Exercise directions: Return only the line that contains "Pathway Commons derived" and each line after it, through the last line of the data below, copied exactly.
──────────────────────────────
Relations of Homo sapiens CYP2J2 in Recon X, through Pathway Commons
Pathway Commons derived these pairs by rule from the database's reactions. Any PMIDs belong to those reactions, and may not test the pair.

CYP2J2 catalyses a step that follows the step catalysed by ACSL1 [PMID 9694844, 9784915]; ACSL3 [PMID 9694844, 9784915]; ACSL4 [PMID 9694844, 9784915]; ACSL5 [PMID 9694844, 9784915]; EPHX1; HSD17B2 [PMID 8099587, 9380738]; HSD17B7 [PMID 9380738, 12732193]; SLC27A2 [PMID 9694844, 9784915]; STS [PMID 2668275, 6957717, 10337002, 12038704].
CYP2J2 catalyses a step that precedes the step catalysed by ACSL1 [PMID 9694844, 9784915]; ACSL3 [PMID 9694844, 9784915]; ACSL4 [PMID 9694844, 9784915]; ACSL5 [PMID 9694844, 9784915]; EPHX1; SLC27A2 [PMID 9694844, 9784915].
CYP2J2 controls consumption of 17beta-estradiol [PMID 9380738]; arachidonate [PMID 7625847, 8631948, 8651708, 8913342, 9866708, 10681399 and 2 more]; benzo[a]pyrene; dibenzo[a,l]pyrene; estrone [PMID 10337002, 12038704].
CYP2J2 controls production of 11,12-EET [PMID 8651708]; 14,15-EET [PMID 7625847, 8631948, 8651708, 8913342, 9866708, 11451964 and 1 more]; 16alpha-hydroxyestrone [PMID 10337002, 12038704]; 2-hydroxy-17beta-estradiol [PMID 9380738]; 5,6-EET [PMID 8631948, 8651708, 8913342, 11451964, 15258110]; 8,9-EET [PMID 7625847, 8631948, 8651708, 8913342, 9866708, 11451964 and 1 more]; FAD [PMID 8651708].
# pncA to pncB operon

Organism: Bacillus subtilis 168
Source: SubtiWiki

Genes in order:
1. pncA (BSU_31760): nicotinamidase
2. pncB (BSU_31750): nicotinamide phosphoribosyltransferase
──────────────────────────────
Exercise answer:
Pathway Commons derived these pairs by rule from the database's reactions. Any PMIDs belong to those reactions, and may not test the pair.

CYP2J2 catalyses a step that follows the step catalysed by ACSL1 [PMID 9694844, 9784915]; ACSL3 [PMID 9694844, 9784915]; ACSL4 [PMID 9694844, 9784915]; ACSL5 [PMID 9694844, 9784915]; EPHX1; HSD17B2 [PMID 8099587, 9380738]; HSD17B7 [PMID 9380738, 12732193]; SLC27A2 [PMID 9694844, 9784915]; STS [PMID 2668275, 6957717, 10337002, 12038704].
CYP2J2 catalyses a step that precedes the step catalysed by ACSL1 [PMID 9694844, 9784915]; ACSL3 [PMID 9694844, 9784915]; ACSL4 [PMID 9694844, 9784915]; ACSL5 [PMID 9694844, 9784915]; EPHX1; SLC27A2 [PMID 9694844, 9784915].
CYP2J2 controls consumption of 17beta-estradiol [PMID 9380738]; arachidonate [PMID 7625847, 8631948, 8651708, 8913342, 9866708, 10681399 and 2 more]; benzo[a]pyrene; dibenzo[a,l]pyrene; estrone [PMID 10337002, 12038704].
CYP2J2 controls production of 11,12-EET [PMID 8651708]; 14,15-EET [PMID 7625847, 8631948, 8651708, 8913342, 9866708, 11451964 and 1 more]; 16alpha-hydroxyestrone [PMID 10337002, 12038704]; 2-hydroxy-17beta-estradiol [PMID 9380738]; 5,6-EET [PMID 8631948, 8651708, 8913342, 11451964, 15258110]; 8,9-EET [PMID 7625847, 8631948, 8651708, 8913342, 9866708, 11451964 and 1 more]; FAD [PMID 8651708].
# pncA to pncB operon

Organism: Bacillus subtilis 168
Source: SubtiWiki

Genes in order:
1. pncA (BSU_31760): nicotinamidase
2. pncB (BSU_31750): nicotinamide phosphoribosyltransferase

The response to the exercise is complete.